**WORK INSTRUCTION:**
Would you return, word for word, the lines of the data below from the line with "- L-Homoserine + Succinyl-CoA" through the line with "- S-Adenosylmethioninamine +", and no others?

Data records
•••••

A mathematical model

Component concentrations
  values: HCO3_int = 165 mM, HCO3_ext = 0 mM, Cl_int = 0 mM, Cl_ext = 0 mM
  d(HCO3_int)/dtime = 0
  d(HCO3_ext)/dtime = 1
  d(Cl_int)/dtime = 0
  d(Cl_ext)/dtime = 0

This is Weinstein_2000_AE1 (CellML model, repository biosimulations/biosimulations-physiome).

Publication: PMID 10894785

This is the CellML description of the Weinstein 2000 quantitative model of AE1 (Cl/HCO3 exchanger)
renal ion transport kidney medullary collecting duct
Several modulator molecules linked to the signaling of GLP-1 receptor within the PI3K/AKT/mTOR pathway are demonstrated
Caveolae with GLP-1 and NMDA Receptors as Crossfire Points for the Innovative Treatment of Cognitive Dysfunction Associated with Neurodegenerative Diseases. Moeka Nakashima, et al. Molecules. 2024 Aug;29(16). PMC11357136, F2

Several modulator molecules linked to the signaling of GLP-1 receptor within the PI3K/AKT/mTOR pathway are demonstrated. Example molecules known to act on an AMPK/mTOR pathway are also shown. The activation of GLP-1 receptor results in the stimulation of adenylyl cyclase (AC) that transforms adenosine triphosphate (ATP) into 3-5-cyclic adenosine monophosphate (cAMP), which then activates the cAMP-dependent protein kinase (PKA) as well as the following AMPK for the modification of autophagy/mitophagy. Some example factors including fasting, starvation, and/or metformin known to act on the autophagy/mitophagy signaling are also shown. Note that some critical pathways such as that for insulin induction have been omitted for clarity. Arrowhead means stimulation whereas hammerhead represents inhibition. Abbreviation: GLP-1, glucagon-like peptide-1; AMPK, adenosine monophosphate-activated protein kinase; mTOR, mammalian/mechanistic target of rapamycin; PI3K, phosphoinositide-3 kinase; PKA, protein kinase A; PTEN, phosphatase and tensin homologue deleted on chromosome 10

Possible Homo sapiens genes, matched automatically to the figure's text: NGF, PDK1, PTEN, RICTOR, ULK1
One lipid class (a kind of Monohexosyldiglyceride), from SwissLipids.
SMILES: C1(O)C(CO)OC(C(C1O)O)OCC(COC(=O)*)OC(*)=O

Name of this entry: Monohexosyldiacylglycerol.
- 3 glutathione + Sulfur <-> 3 S-sulfanylglutathione in the cytosol. R08677, no gene assigned.
- 2 glutathione + L-dehydro-ascorbate <-> L-ascorbate + glutathione disulfide in the cytosol. glutathione:dehydroascorbate oxidoreductase, no gene assigned.
- H2O + oxygen + L-ascorbate <-> oxalate + L-threonate in the cytosol. Ascorbate:oxygen 2,3-oxidoreductase (bond-cleaving), no gene assigned.
- 2 H2O + trichloroacetate <-> oxalate + 3 chloride in the cytosol. RXN9150MetaCyc, no gene assigned.
- H2O + dichloromethane <-> formaldehyde + 2 chloride in the cytosol. DICHLOROMETHANEDEHALOGENASERXNMetaCyc, no gene assigned.
- H2O + oxygen + methanethiol <-> H2O2 + formaldehyde + H2S in the cytosol. Methanethiol:oxygen oxidoreductase, no gene assigned.
- pyruvate + formaldehyde <-> CO2 + acetol in the cytosol. hydroxyacetone synthase, no gene assigned.
- formaldehyde + D-xylulose 5-phosphate -> D-glyceraldehyde 3-phosphate + glycerone in the cytosol. r290ANIDULANSR01440, no gene assigned.
- D-glyceraldehyde 3-phosphate + 2-(1,2-Dihydroxyethyl)-TPP -> thiamin diphosphate + D-xylulose 5-phosphate in the cytosol. D-xylulose-5-phosphate:thiamin diphosphate glycolaldehydetransferase;; alpha,beta-dihydroxyethyl-TPP:D-glyceraldehyde-3-phosphate glycolaldehydetransferase, encoded by TKL1 [CAALFM_C108320WA].
- 2-Methyl-1-hydroxypropyl-ThPP + Enzyme N6-(lipoyl)lysine <-> thiamin diphosphate + [Dihydrolipoyllysine-residue (2-methylpropanoyl)transferase] S-(2-methylpropanoyl)dihydrolipoyllysine in the cytosol. r176iLC915R07600, no gene assigned.
- pyruvate + thiamin diphosphate -> CO2 + 2-(alpha-Hydroxyethyl)thiamine diphosphate in the cytosol. r170iLC915R00014, encoded by ILV2 [CAALFM_C302320WA] or (PDA1 [CAALFM_C407110CA] and PDB1 [CAALFM_C404150CA]) or PDC11 [CAALFM_C406570CA].
- pyruvate + 2-(alpha-Hydroxyethyl)thiamine diphosphate <-> thiamin diphosphate + 2-Acetolactate in the cytosol. r322iLC915R03050, encoded by ILV2 [CAALFM_C302320WA].
- thiamin diphosphate + (S)-3-methyl-2-oxopentanoate -> CO2 + 2-Methyl-1-hydroxybutyl-ThPP in the cytosol. r179iLC915R07603, no gene assigned.
- 2-Methyl-1-hydroxybutyl-ThPP + Enzyme N6-(lipoyl)lysine <-> thiamin diphosphate + [Dihydrolipoyllysine-residue (2-methylpropanoyl)transferase] S-(2-methylbutanoyl)dihydrolipoyllysine in the cytosol. r180iLC915R07604, no gene assigned.
- thiamin diphosphate + [Dihydrolipoyllysine-residue acetyltransferase] S-acetyldihydrolipoyllysine -> Enzyme N6-(lipoyl)lysine + 2-(alpha-Hydroxyethyl)thiamine diphosphate in the cytosol. r171iLC915R03270, encoded by PDA1 [CAALFM_C407110CA] and PDB1 [CAALFM_C404150CA].
- Enzyme N6-(lipoyl)lysine + (R)-3-methyl-2-oxobutanoate <-> CO2 + [Dihydrolipoyllysine-residue (2-methylpropanoyl)transferase] S-(2-methylpropanoyl)dihydrolipoyllysine in the cytosol. r0662iAL1006R01701, no gene assigned.
- (S)-3-methyl-2-oxopentanoate + Enzyme N6-(lipoyl)lysine <-> CO2 + [Dihydrolipoyllysine-residue (2-methylpropanoyl)transferase] S-(2-methylbutanoyl)dihydrolipoyllysine in the cytosol. r0663iAL1006R04225, no gene assigned.
- 2-Oxoadipate + Enzyme N6-(lipoyl)lysine <-> CO2 + [Dihydrolipoyllysine-residue succinyltransferase] S-glutaryldihydrolipoyllysine in the cytosol. r0738iAL1006R01940, encoded by KGD1 [CAALFM_C300880WA].
- CoA + [Dihydrolipoyllysine-residue succinyltransferase] S-glutaryldihydrolipoyllysine -> glutaryl-CoA + Enzyme N6-(dihydrolipoyl)lysine in the cytosol. r0737iAL1006R02571, encoded by KGD2 [CAALFM_CR07420WA].
- glutaryl-CoA + Electron-transferring flavoprotein <-> CO2 + Crotonoyl-CoA + Reduced electron-transferring flavoprotein in the cytosol. GLUTARYLCOADEHYDROGENASERXNMetaCyc, no gene assigned.
- Crotonoyl-CoA + FADH2 -> FAD + butyryl-CoA in the cytosol. R854ANIGERR01175, encoded by PXP2 [CAALFM_C301930WA] or POX1-3 [CAALFM_C301960CA] or POX1 [CAALFM_C603560WA] or CAALFM_CR08920WA.
- NADP(+) + CoA + butanal <-> NADPH + butyryl-CoA in the cytosol. butanal:NADP+ oxidoreductase (CoA-acylating), no gene assigned.
Chlorpheniramine
Mus musculus, Comparative Toxicogenomics Database, MeSH D002744

Interactions in context:
- Chlorpheniramine binds to and results in decreased activity of HRH1 protein (PMID 12128009)
- Chlorpheniramine inhibits the reaction [HRH1 results in decreased susceptibility to Morphine] (PMID 12128009, 14569158)
- Chlorpheniramine inhibits the reaction [HRH2 results in decreased susceptibility to Morphine] (PMID 14569158)
# UPK3A
Organism: Homo sapiens
Identifier: O75631
Protein name: Uroplakin-3a

Regulation collected from pathway and interaction resources:
- Signalling regulators without a cited paper, each activates UPK3A: PAK1 [Wang]

Intercellular roles and location: cell surface, intracellular, plasma membrane, transmembrane, transmembrane predicted
Kim2021 - Development of a Genome-Scale Metabolic Model and Phenome Analysis of the Probiotic Escherichia coli Strain Nissle 1917 (BioModels BIOMD0000001062): Cysteine and methionine metabolism
Organism: Escherichia coli
25 reactions and 31 genes.
The model assigns no subsystems; reactions are grouped by the KEGG pathway of their KEGG reaction.

- L-Homoserine + Succinyl-CoA -> O-Succinyl-L-homoserine + Coenzyme A in the cytosol. Homoserine O-succinyltransferase (EC 2.3.1.46), encoded by metA [ECOLIN_RS25515].
- L-Cysteine + O-Succinyl-L-homoserine -> L-Cystathionine + H+ + Succinate in the cytosol. O-succinylhomoserine lyase (L-cysteine) (EC 2.5.1.48), encoded by metB [ECOLIN_RS22725].
- L-Cystathionine + H2O -> L-Homocysteine + Ammonium + Pyruvate in the cytosol. Cystathionine b-lyase (EC 4.4.1.8), encoded by metC [ECOLIN_RS17315] or malY [ECOLIN_RS09050].
- 5-Methyltetrahydrofolate + L-Homocysteine -> H+ + L-Methionine + 5,6,7,8-Tetrahydrofolate in the cytosol. Methionine synthase (EC 2.1.1.13), encoded by metH [ECOLIN_RS23160] or metE [ECOLIN_RS21980].
- L-Methionine + ATP + H2O -> S-Adenosyl-L-methionine + Phosphate + Diphosphate in the cytosol. Methionine adenosyltransferase (EC 2.5.1.6), encoded by metK [ECOLIN_RS16370].
- S-Adenosyl-L-methionine + H+ -> S-Adenosylmethioninamine + CO2 in the cytosol. Adenosylmethionine decarboxylase (EC 4.1.1.50), encoded by speD [ECOLIN_RS00670].
- S-Adenosylmethioninamine + Putrescine -> 5-Methylthioadenosine + Spermidine + H+ in the cytosol. Spermidine synthase (EC 2.5.1.16), encoded by speE [ECOLIN_RS00675].
- 5-Methylthioadenosine + H2O -> 5-Methylthio-D-ribose + Adenine in the cytosol. Methylthioadenosine nucleosidase (EC 3.2.2.9, 3.2.2.16), encoded by mtn [ECOLIN_RS00885].
- 5-Methylthio-D-ribose + ATP -> 5-Methylthio-5-deoxy-D-ribose 1-phosphate + ADP + H+ in the cytosol. 5-methylthioribose kinase (EC 2.7.1.100), encoded by ECOLIN_RS27005.
- 5-Methylthio-5-deoxy-D-ribose 1-phosphate -> 5-Methylthio-5-deoxy-D-ribulose 1-phosphate in the cytosol. 5-methylthioribose-1-phosphate isomerase (EC 5.3.1.23), encoded by ECOLIN_RS27000.
- 5-Methylthio-5-deoxy-D-ribulose 1-phosphate -> 2,3-diketo-5-methylthio-1-phosphopentane + H2O in the cytosol. 5-Methylthio-5-deoxy-D-ribulose 1-phosphate dehydratase (EC 4.2.1.109), encoded by ECOLIN_RS26995.
- Acetyl-CoA + L-Serine <-> O-Acetyl-L-serine + Coenzyme A in the cytosol. Serine O-acetyltransferase (EC 2.3.1.30), encoded by cysE [ECOLIN_RS20590].
- O-Acetyl-L-serine + Hydrogen sulfide -> Acetate + L-Cysteine + H+ in the cytosol. Cysteine synthase (EC 2.5.1.47, 2.5.1.65), encoded by cysM [ECOLIN_RS13900] or cysK [ECOLIN_RS13870].
- L-Cysteine + H2O -> Hydrogen sulfide + Ammonium + Pyruvate in the cytosol. Cysteine Desulfhydrase (EC 4.4.1.28, 4.4.1.8, 4.4.1.1), encoded by metC [ECOLIN_RS17315] or tnaA [ECOLIN_RS21355].
- 2-Oxoglutarate + L-Cysteine -> L-Glutamate + Mercaptopyruvate in the cytosol. Cysteine transaminase (EC 2.6.1.3, 2.6.1.1), encoded by aspC [ECOLIN_RS04910].
- 2-keto-4-methylthiobutyrate + L-Glutamate -> 2-Oxoglutarate + L-Methionine in the cytosol. 2-keto-4-methylthiobutyrate transamination (EC 2.6.1.57, 2.6.1.5), encoded by tyrB [ECOLIN_RS23420].
- O-Acetyl-L-serine + Thiosulfate -> Acetate + S-Sulfo-L-cysteine in the cytosol. O-acetyl-L-serine sulfhydrylase (EC 2.5.1.47), encoded by cysM [ECOLIN_RS13900].
- L-Aspartate + ATP <-> 4-Phospho-L-aspartate + ADP in the cytosol. Aspartate kinase (EC 2.7.2.4), encoded by thrA [ECOLIN_RS00010] or metL [ECOLIN_RS22730] or lysC [ECOLIN_RS23235].
- L-Aspartate 4-semialdehyde + Nicotinamide adenine dinucleotide phosphate + Phosphate <-> 4-Phospho-L-aspartate + H+ + Nicotinamide adenine dinucleotide phosphate - reduced in the cytosol. Aspartate-semialdehyde dehydrogenase (EC 1.2.1.11), encoded by asd [ECOLIN_RS19645].
- S-Adenosyl-L-homocysteine + H2O -> Adenine + S-Ribosyl-L-homocysteine in the cytosol. S-adenosylhomocysteine nucleosidase (EC 3.2.2.9), encoded by mtn [ECOLIN_RS00885].
- S-Ribosyl-L-homocysteine -> 4,5-dihydroxy-2,3-pentanedione + L-Homocysteine in the cytosol. S-ribosylhomocysteine cleavage enzyme (EC 4.4.1.21), encoded by luxS [ECOLIN_RS14985].
- L-Homoserine + Nicotinamide adenine dinucleotide phosphate <-> L-Aspartate 4-semialdehyde + H+ + Nicotinamide adenine dinucleotide phosphate - reduced in the cytosol. Homoserine dehydrogenase (NADPH) (EC 1.1.1.3), encoded by metL [ECOLIN_RS22730] or thrA [ECOLIN_RS00010].
- L-Methionine Sulfoxide + Reduced thioredoxin -> H2O + L-Methionine + Oxidized thioredoxin in the cytosol. L-methionine-S-oxide reductase (EC 1.8.4.14, 1.8.4.13), encoded by (trxC [ECOLIN_RS14615] and msrA [ECOLIN_RS24500]) or (trxA [ECOLIN_RS21705] and msrA [ECOLIN_RS24500]) or (bisC [ECOLIN_RS20320] and trxC [ECOLIN_RS14615]) or (bisC [ECOLIN_RS20320] and trxA [ECOLIN_RS21705]).
- 3-Sulfino-L-alanine + 2 H+ -> Sulfur dioxide + L-Alanine in the cytosol. L-cysteine sulfinic acid desulfurase (EC 4.1.1.12, 4.4.1.1), encoded by csdA [ECOLIN_RS15660] or sufS [ECOLIN_RS09395].
- D-Cysteine + H2O -> Hydrogen sulfide + Ammonium + Pyruvate in the cytosol. D-cysteine desulfhydrase (EC 4.4.1.15), encoded by dcyD [ECOLIN_RS10930].
bosutinib
Mus musculus, Comparative Toxicogenomics Database, MeSH C471992

Bosutinib results in increased expression of protein:
- Cdkn1a, Cdkn1b (PMID 17129604)
- Gsdmd, Nlrp3 (PMID 39134127)

Bosutinib results in decreased expression of protein:
- Akt1, Cdc25a, Cdk2 (PMID 17129604)

Bosutinib results in increased expression of mRNA:
- Casp1, Gsdmd, Nlrp3 (PMID 39134127)

Bosutinib results in decreased activity of protein:
- Cdk2 (PMID 17129604)
- Egfr (PMID 18385429)

Bosutinib results in decreased phosphorylation of protein:
- Akt1 (PMID 17129604)

Bosutinib affects the localization of protein:
- Ccnd3 (PMID 17129604)

Bosutinib results in increased secretion of protein:
- Il1b (PMID 39134127)

Interactions in context:
- Acetylcysteine inhibits the reaction [bosutinib results in increased activity of CASP1 protein] (PMID 39134127)
- Acetylcysteine inhibits the reaction [bosutinib results in increased expression of CASP1 mRNA] (PMID 39134127)
- bosutinib results in increased activity of and results in increased cleavage of CASP1 protein (PMID 39134127)
- Imatinib Mesylate inhibits the reaction [bosutinib results in increased activity of CASP1 protein] (PMID 39134127)
- N-(1,2,3,5,6,7-hexahydro-S-indacen-4-ylcarbamoyl)-4-(2-hydroxy-2-propanyl)-2-furansulfonamide inhibits the reaction [bosutinib results in increased activity of and results in increased cleavage of CASP1 protein] (PMID 39134127)
- N-(1,2,3,5,6,7-hexahydro-S-indacen-4-ylcarbamoyl)-4-(2-hydroxy-2-propanyl)-2-furansulfonamide inhibits the reaction [bosutinib results in increased expression of CASP1 mRNA] (PMID 39134127)
- [bosutinib co-treated with Imatinib Mesylate] affects the localization of CCND3 protein (PMID 17129604)
- Imatinib Mesylate promotes the reaction [bosutinib results in decreased expression of CDC25A protein] (PMID 17129604)
- Imatinib Mesylate promotes the reaction [bosutinib results in increased expression of CDKN1B protein] (PMID 17129604)
- N-(1,2,3,5,6,7-hexahydro-S-indacen-4-ylcarbamoyl)-4-(2-hydroxy-2-propanyl)-2-furansulfonamide inhibits the reaction [bosutinib results in increased expression of GSDMD mRNA] (PMID 39134127)
- N-(1,2,3,5,6,7-hexahydro-S-indacen-4-ylcarbamoyl)-4-(2-hydroxy-2-propanyl)-2-furansulfonamide inhibits the reaction [bosutinib results in increased expression of GSDMD protein] (PMID 39134127)
- Acetylcysteine inhibits the reaction [bosutinib results in increased secretion of IL1B protein] (PMID 39134127)
- N-(1,2,3,5,6,7-hexahydro-S-indacen-4-ylcarbamoyl)-4-(2-hydroxy-2-propanyl)-2-furansulfonamide inhibits the reaction [bosutinib results in increased secretion of IL1B protein] (PMID 39134127)
- N-(1,2,3,5,6,7-hexahydro-S-indacen-4-ylcarbamoyl)-4-(2-hydroxy-2-propanyl)-2-furansulfonamide inhibits the reaction [bosutinib results in increased expression of NLRP3 mRNA] (PMID 39134127)
- N-(1,2,3,5,6,7-hexahydro-S-indacen-4-ylcarbamoyl)-4-(2-hydroxy-2-propanyl)-2-furansulfonamide inhibits the reaction [bosutinib results in increased expression of NLRP3 protein] (PMID 39134127)

Effects on cell and tissue processes:
- bosutinib inhibits the reaction [ponatinib results in decreased cellular metabolic process], in Liver, Cell Line, Transformed (PMID 39134127)
- bosutinib results in decreased cellular metabolic process, in Liver, Cell Line, Transformed (PMID 39134127)
- [lipopolysaccharide, Escherichia coli O111 B4 affects heterocycle metabolic process] which results in increased abundance of bosutinib, in Colon (PMID 38729284)
- Acetylcysteine inhibits the reaction [bosutinib results in increased lactate dehydrogenase activity], in Liver, Cell Line, Transformed, Extracellular Fluid (PMID 39134127)
- [bosutinib results in decreased membrane organization] which results in increased lactate dehydrogenase activity, in Liver, Cell Line, Transformed, Extracellular Fluid (PMID 39134127)
- bosutinib results in increased lactate dehydrogenase activity, in Liver, Cell Line, Transformed, Extracellular Fluid (PMID 39134127)
- N-(1,2,3,5,6,7-hexahydro-S-indacen-4-ylcarbamoyl)-4-(2-hydroxy-2-propanyl)-2-furansulfonamide inhibits the reaction [[bosutinib results in decreased membrane organization] which results in increased lactate dehydrogenase activity], in Liver, Cell Line, Transformed, Extracellular Fluid (PMID 39134127)
- bosutinib results in decreased membrane organization, in Liver, Cell Line, Transformed (PMID 39134127)
- Acetylcysteine inhibits the reaction [[bosutinib results in increased reactive oxygen species metabolic process] which results in increased abundance of Reactive Oxygen Species], in Liver, Cell Line, Transformed (PMID 39134127)
- bosutinib results in increased reactive oxygen species metabolic process, in Liver, Cell Line, Transformed (PMID 39134127)
- [bosutinib results in increased reactive oxygen species metabolic process] which results in increased abundance of Reactive Oxygen Species, in Liver, Cell Line, Transformed (PMID 39134127)
- Acetylcysteine inhibits the reaction [bosutinib affects regulation of mitochondrial membrane potential], in Liver, Cell Line, Transformed, Mitochondria (PMID 39134127)
- bosutinib affects regulation of mitochondrial membrane potential, in Liver, Cell Line, Transformed, Mitochondria (PMID 39134127)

•••••

**RESPONSE TO THE TASK:**
- L-Homoserine + Succinyl-CoA -> O-Succinyl-L-homoserine + Coenzyme A in the cytosol. Homoserine O-succinyltransferase (EC 2.3.1.46), encoded by metA [ECOLIN_RS25515].
- L-Cysteine + O-Succinyl-L-homoserine -> L-Cystathionine + H+ + Succinate in the cytosol. O-succinylhomoserine lyase (L-cysteine) (EC 2.5.1.48), encoded by metB [ECOLIN_RS22725].
- L-Cystathionine + H2O -> L-Homocysteine + Ammonium + Pyruvate in the cytosol. Cystathionine b-lyase (EC 4.4.1.8), encoded by metC [ECOLIN_RS17315] or malY [ECOLIN_RS09050].
- 5-Methyltetrahydrofolate + L-Homocysteine -> H+ + L-Methionine + 5,6,7,8-Tetrahydrofolate in the cytosol. Methionine synthase (EC 2.1.1.13), encoded by metH [ECOLIN_RS23160] or metE [ECOLIN_RS21980].
- L-Methionine + ATP + H2O -> S-Adenosyl-L-methionine + Phosphate + Diphosphate in the cytosol. Methionine adenosyltransferase (EC 2.5.1.6), encoded by metK [ECOLIN_RS16370].
- S-Adenosyl-L-methionine + H+ -> S-Adenosylmethioninamine + CO2 in the cytosol. Adenosylmethionine decarboxylase (EC 4.1.1.50), encoded by speD [ECOLIN_RS00670].
- S-Adenosylmethioninamine + Putrescine -> 5-Methylthioadenosine + Spermidine + H+ in the cytosol. Spermidine synthase (EC 2.5.1.16), encoded by speE [ECOLIN_RS00675].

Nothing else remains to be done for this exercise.